Recorrido libre por el cine de 2014

La seducción misteriosa

 

Cuando parece salvaje e indestructible. Cuando todavía no la comprendemos. Cuando aún no está domesticada. Nick Cave se refiere en estos términos —en una de sus muchas divagaciones en 20.000 días en la Tierra (20,000 Days on Earth, Iain Forsyth y Jane Pollard)— a una canción recientemente compuesta, pero bien podría aludir a una película que contemplamos por primera vez. ¿O es que acaso el músico australiano no busca al escribir sus melodías lo mismo que perseguimos los cinéfilos al sentarnos frente a una pantalla? Si Cave sigue componiendo tras tantos años de carrera no es tanto para refrendar sus gustos, sino para reencontrarse con ese misterio genuino, con esa emoción inasible que (nos) despierta una creación artística cuando no alcanzamos a aprehenderla. Y es que, antes del análisis pormenorizado, de darle al play infinidad de veces, de tararear una letra o de congelar un frame, nos conmueve un fulgor inicial, unas imágenes y/o sonidos capaces de golpearnos íntimamente más allá de toda lectura interpretativa. Por tanto, si de lo que se trata aquí es de recorrer mi 2014 cinematográfico no puedo más que compartir el anhelo del bueno de Cave y detenerme en esos filmes que, de un modo u otro, me han seducido conservando su opacidad y que, aún hoy, me resisto a domesticar. No vaya a ser que su misterio se extinga.

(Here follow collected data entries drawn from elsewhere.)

Metabolic pathways - Mannheimia succiniciproducens (part 5 of 6)
KEGG pathway msu01100
Organism: Mannheimia succiniciproducens (Prokaryotes > Bacteria > other Gammaproteobacteria > Basfia)

## Further reactions
Xanthosine 5'-phosphate <=> Xanthosine. Xanthosine 5'-phosphate + H2O <=> Xanthosine + Orthophosphate (R02719, EC 3.1.3.5). Catalysed by 5'/3'-nucleotidase: surE; 5'-nucleotidase / UDP-sugar diphosphatase: ushA.
Xanthosine <=> Xanthine. Xanthosine + Orthophosphate <=> Xanthine + alpha-D-Ribose 1-phosphate (R02297, EC 2.4.2.1). Catalysed by purine-nucleoside phosphorylase: deoD.
dGTP <=> dGMP. dGTP + H2O <=> dGMP + Diphosphate (R01855, EC 3.6.1.-). Catalysed by XTP/dITP diphosphohydrolase: MS1747.
dGTP <=> Deoxyguanosine. dGTP + H2O <=> Deoxyguanosine + Triphosphate (R01856, EC 3.1.5.1). Catalysed by dGTPase: dgt (MS1269).
Deoxyguanosine <=> dGMP. dGMP + H2O <=> Deoxyguanosine + Orthophosphate (R01968, EC 3.1.3.5). Catalysed by 5'/3'-nucleotidase: surE; 5'-nucleotidase / UDP-sugar diphosphatase: ushA.
Deoxyguanosine <=> Guanine. Deoxyguanosine + Orthophosphate <=> Guanine + 2-Deoxy-D-ribose 1-phosphate (R01969, EC 2.4.2.1). Catalysed by purine-nucleoside phosphorylase: deoD.
GTP <=> dGTP. GTP + Formate <=> dGTP + CO2 + H2O (R11633, EC 1.1.98.6). Catalysed by ribonucleoside-triphosphate reductase (formate): nrdD (MS0633).
Dihydrofolate <=> Folate. Dihydrofolate + NAD+ <=> Folate + NADH + H+ (R02235, EC 1.5.1.3). Catalysed by dihydrofolate reductase: folA.
Folate <=> Tetrahydrofolate. Tetrahydrofolate + 2 NAD+ <=> Folate + 2 NADH + 2 H+ (R00937, EC 1.5.1.3). Catalysed by dihydrofolate reductase: folA.
Tetrahydrofolate <=> 10-Formyltetrahydrofolate. 10-Formyltetrahydrofolate + H2O <=> Formate + Tetrahydrofolate (R00944, EC 3.5.1.10). Catalysed by formyltetrahydrofolate deformylase: purU (MS1323).
Folinic acid <=> 5,10-Methenyltetrahydrofolate. ATP + Folinic acid + H+ <=> ADP + Orthophosphate + 5,10-Methenyltetrahydrofolate (R02301, EC 6.3.3.2). Catalysed by 5-formyltetrahydrofolate cyclo-ligase: MS0476.
Tetrahydrofolate <=> 10-Formyltetrahydrofolate. L-Methionyl-tRNA + 10-Formyltetrahydrofolate <=> Tetrahydrofolate + N-Formylmethionyl-tRNA (R03940, EC 2.1.2.9). Catalysed by methionyl-tRNA formyltransferase: fmt (MS2202).
Tetrahydrofolate <=> 5,10-Methenyltetrahydrofolate. 5'-Phosphoribosylglycinamide + 5,10-Methenyltetrahydrofolate + H2O <=> 5'-Phosphoribosyl-N-formylglycinamide + Tetrahydrofolate (R04326, EC 2.1.2.2). Catalysed by phosphoribosylglycinamide formyltransferase 1: purN.
Folate <=> Tetrahydrofolate. Tetrahydrofolate + 2 NADP+ <=> Folate + 2 NADPH + 2 H+ (R00940, EC 1.5.1.3). Catalysed by dihydrofolate reductase: folA.
Dihydrofolate <=> Folate. Dihydrofolate + NADP+ <=> Folate + NADPH + H+ (R02236, EC 1.5.1.3). Catalysed by dihydrofolate reductase: folA.
L-Methionine <=> Methanethiol. O-Acetyl-L-homoserine + Methanethiol <=> L-Methionine + Acetate (R00651, EC 2.5.1.49). Catalysed by O-acetylhomoserine (thiol)-lyase: MS1347.
Thiosulfate <=> Sulfite. Thiosulfate + Cyanide ion <=> Sulfite + Thiocyanate (R01931, EC 2.8.1.1). Catalysed by thiosulfate sulfurtransferase: pspE (MS2183).
P1,P4-Bis(5'-adenosyl)tetraphosphate <=> ADP. P1,P4-Bis(5'-adenosyl)tetraphosphate + H2O <=> 2 ADP (R00125, EC 3.6.1.41). Catalysed by bis(5'-nucleosyl)-tetraphosphatase (symmetrical): apaH (MS0631).
AMP <=> Adenine. AMP + H2O <=> Adenine + D-Ribose 5-phosphate (R00182, EC 3.2.2.4). Catalysed by pyrimidine/purine-5'-nucleotide nucleosidase: MS1068.
Adenosine <=> Adenine. Adenosine + Orthophosphate <=> Adenine + alpha-D-Ribose 1-phosphate (R01561, EC 2.4.2.1). Catalysed by purine-nucleoside phosphorylase: deoD; purine-nucleoside/S-methyl-5'-thioadenosine phosphorylase / adenosine deaminase: MS1822.
AMP <=> Adenine. AMP + Diphosphate <=> Adenine + 5-Phospho-alpha-D-ribose 1-diphosphate (R00190, EC 2.4.2.7). Catalysed by adenine phosphoribosyltransferase: apt (MS0870).
ATP <=> AMP. ATP + H2O <=> AMP + Diphosphate (R00087, EC 3.6.1.9). Catalysed by nucleoside triphosphate diphosphatase: mazG.
ATP <=> 3',5'-Cyclic AMP. ATP <=> 3',5'-Cyclic AMP + Diphosphate (R00089, EC 4.6.1.1). Catalysed by adenylate cyclase, class 1: cyaA.
3',5'-Cyclic AMP <=> AMP. 3',5'-Cyclic AMP + H2O <=> AMP (R00191, EC 3.1.4.53). Catalysed by 3',5'-cyclic-AMP phosphodiesterase: icc (MS1693).
dATP <=> dADP. dATP + Pyruvate <=> dADP + Phosphoenolpyruvate (R01138, EC 2.7.1.40). Catalysed by pyruvate kinase: pykF.
dADP <=> dAMP. ATP + dAMP <=> ADP + dADP (R01547, EC 2.7.4.3). Catalysed by adenylate kinase: adk.
dAMP <=> Deoxyadenosine. dAMP + H2O <=> Deoxyadenosine + Orthophosphate (R02088, EC 3.1.3.5). Catalysed by 5'/3'-nucleotidase: surE; 5'-nucleotidase / UDP-sugar diphosphatase: ushA.
Deoxyadenosine <=> Adenine. Deoxyadenosine + Orthophosphate <=> Adenine + 2-Deoxy-D-ribose 1-phosphate (R02557, EC 2.4.2.1). Catalysed by purine-nucleoside phosphorylase: deoD.
Organism: Rattus norvegicus
Category: Metabolite Pathway / Metabolic
Propagated by homology from SMP0025462

Description
A triglyceride (TG, triacylglycerol, TAG, or triacylglyceride) is an ester derived from glycerol and three fatty acids. Triglycerides are the main constituents of body fat in humans and other animals, as well as vegetable fat. They are also present in the blood to enable the bidirectional transference of adipose fat and blood glucose from the liver, and are a major component of human skin oils. (Wikipedia) De novo biosynthesis of triglycerides is also known as the phosphatidic acid pathway, and it is mainly associated with the liver and adipose tissue. All membrane-localized enzymes are coloured dark green in the image. First, dihydroxyacetone phosphate (or glycerone phosphate) from glycolysis is used by the cytosolic enzyme glycerol-3-phosphate dehydrogenase [NAD(+)] to synthesize sn-glycerol 3-phosphate. Second, the mitochondrial outer membrane enzyme glycerol-3-phosphate acyltransferase esterifies an acyl-group to the sn-1 position of sn-glycerol 3-phosphate to form 1-acyl-sn-glycerol 3-phosphate (lysophosphatidic acid or LPA). The next three steps are localized to the endoplasmic reticulum membrane. The enzyme 1-acyl-sn-glycerol-3-phosphate acyltransferase converts LPA into phosphatidic acid (1,2-diacyl-sn-glycerol 3-phosphate) by esterifying an acyl-group to the sn-2 position of the glycerol backbone. Next, magnesium-dependent phosphatidate phosphatase catalyzes the conversion of phosphatidic acid into diacylglycerol. Last, the enzyme diacylglycerol O-acyltransferase synthesizes triacylglycerol from diacylglycerol and a fatty acyl-CoA.

Reactions among these elements
1. Dihydroxyacetone phosphate + NADH => Glycerol 3-phosphate + NAD; catalysed by Glycerol-3-phosphate dehydrogenase [NAD(+)], cytoplasmic
2. Osbondoyl-CoA + Glycerol 3-phosphate => Coenzyme A + LysoPA(22:5(4Z,7Z,10Z,13Z,16Z)/0:0); catalysed by Glycerol-3-phosphate acyltransferase (Gpat2)
3. LysoPA(22:5(4Z,7Z,10Z,13Z,16Z)/0:0) + Stearoyl-CoA => Coenzyme A + PA(22:5(4Z,7Z,10Z,13Z,16Z)/18:0); catalysed by 1-Acyl-sn-glycerol-3-phosphate acyltransferase
4. PA(22:5(4Z,7Z,10Z,13Z,16Z)/18:0) + Water => DG(22:5(4Z,7Z,10Z,13Z,16Z)/18:0/0:0) + Phosphate; catalysed by Phosphatidate phosphatase
5. DG(22:5(4Z,7Z,10Z,13Z,16Z)/18:0/0:0) + Clupanodonoyl-CoA => TG(22:5(4Z,7Z,10Z,13Z,16Z)/18:0/22:5(7Z,10Z,13Z,16Z,19Z)) + Coenzyme A; catalysed by Diacylglycerol O-acyltransferase

Proteins
Glycerol-3-phosphate dehydrogenase [NAD(+)], cytoplasmic (Gpd1, Q5I0F4)

Metabolites
Clupanodonoyl-CoA; Coenzyme A; DG(22:5(4Z,7Z,10Z,13Z,16Z)/18:0/0:0); Dihydroxyacetone phosphate; Glycerol 3-phosphate; Hydrogen Ion; LysoPA(22:5(4Z,7Z,10Z,13Z,16Z)/0:0); NAD; NADH; Osbondoyl-CoA; PA(22:5(4Z,7Z,10Z,13Z,16Z)/18:0); Phosphate; Stearoyl-CoA; TG(22:5(4Z,7Z,10Z,13Z,16Z)/18:0/22:5(7Z,10Z,13Z,16Z,19Z)); Water

References
PMID 15057822, PMID 22673903

Pathway: De Novo Triacylglycerol Biosynthesis TG(22:5(4Z,7Z,10Z,13Z,16Z)/18:0/22:5(7Z,10Z,13Z,16Z,19Z)) (SMP0173983)
# De Novo Triacylglycerol Biosynthesis TG(22:0/i-12:0/13:0) (PW163111)

Organism: Bos taurus
Category: Metabolic
Propagated by homology from PW037383

## Summary
A triglyceride (TG, triacylglycerol, TAG, or triacylglyceride) is an ester derived from glycerol and three fatty acids. Triglycerides are the main constituents of body fat in humans and other animals, as well as vegetable fat. They are also present in the blood to enable the bidirectional transference of adipose fat and blood glucose from the liver, and are a major component of human skin oils. (Wikipedia) De novo biosynthesis of triglycerides is also known as the phosphatidic acid pathway, and it is mainly associated with the liver and adipose tissue. All membrane-localized enzymes are coloured dark green in the image. First, dihydroxyacetone phosphate (or glycerone phosphate) from glycolysis is used by the cytosolic enzyme glycerol-3-phosphate dehydrogenase [NAD(+)] to synthesize sn-glycerol 3-phosphate. Second, the mitochondrial outer membrane enzyme glycerol-3-phosphate acyltransferase esterifies an acyl-group to the sn-1 position of sn-glycerol 3-phosphate to form 1-acyl-sn-glycerol 3-phosphate (lysophosphatidic acid or LPA). The next three steps are localized to the endoplasmic reticulum membrane. The enzyme 1-acyl-sn-glycerol-3-phosphate acyltransferase converts LPA into phosphatidic acid (1,2-diacyl-sn-glycerol 3-phosphate) by esterifying an acyl-group to the sn-2 position of the glycerol backbone. Next, magnesium-dependent phosphatidate phosphatase catalyzes the conversion of phosphatidic acid into diacylglycerol. Last, the enzyme diacylglycerol O-acyltransferase synthesizes triacylglycerol from diacylglycerol and a fatty acyl-CoA.

## Reactions among these elements
1. Dihydroxyacetone phosphate + NADH => Glycerol 3-phosphate + NAD; enzyme: Glycerol-3-phosphate dehydrogenase [NAD(+)], cytoplasmic (GPD1)
2. Docosanoyl-CoA + Glycerol 3-phosphate => Coenzyme A + LysoPA(22:0/0:0); enzyme: Glycerol-3-phosphate acyltransferase (GNPAT)
3. LysoPA(22:0/0:0) + Isododecanoyl-CoA => Coenzyme A + PA(22:0/i-12:0); enzyme: 1-Acyl-sn-glycerol-3-phosphate acyltransferase (AGPAT1)
4. PA(22:0/i-12:0) + Water => DG(22:0/i-12:0/0:0) + Phosphate; enzyme: Phosphatidate phosphatase
5. DG(22:0/i-12:0/0:0) + Tridecanoyl-CoA => TG(22:0/i-12:0/13:0) + Coenzyme A; enzyme: Diacylglycerol O-acyltransferase

## Proteins
Glycerol-3-phosphate dehydrogenase [NAD(+)], cytoplasmic (GPD1, Q5EA88)

## Metabolites
Coenzyme A; DG(22:0/i-12:0/0:0); Dihydroxyacetone phosphate; Docosanoyl-CoA; Glycerol 3-phosphate; Hydrogen Ion; Isododecanoyl-CoA; LysoPA(22:0/0:0); NAD; NADH; PA(22:0/i-12:0); Phosphate; TG(22:0/i-12:0/13:0); Tridecanoyl-CoA; Water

Nick Cave in 20,000 Days on Earth. Picturehouse Entertainment

Pero vayamos por partes y maticemos antes las impresiones del vocalista de los Bad Seeds. Porque, al fin y al cabo, ¿pueden las mejores películas (o canciones) realmente agotarse? Nos podemos cansar durante un tiempo de ellas, podemos memorizarlas al dedillo y hasta podemos conocer todas las motivaciones de sus creadores, pero algo logra atraernos todavía en cada nuevo visionado (o escucha). Lo plasma así Paul Schrader en su memorable ensayo sobre el canon cinematográfico: “Lo eterno es condición sine qua non de lo canónico (…) el gran arte “resiste”, puede ser experimentado repetidamente, ser apreciado por generaciones sucesivas; con el tiempo, crece su importancia en el contexto. (…) Títulos que fueron flor de un día, fiascos, en el momento de su estreno —Ciudadano Kane, Vértigo, Centauros del desierto— han devenido árboles de hoja perenne”. Dicho esto, es probable que varios de los filmes que han marcado este 2014 no soporten el paso del tiempo y que otras propuestas, todavía fuera de foco o ninguneadas en las impulsivas listas anuales, sobresalgan a largo plazo, una vez su alcance se perciba en futuros cineastas y espectadores.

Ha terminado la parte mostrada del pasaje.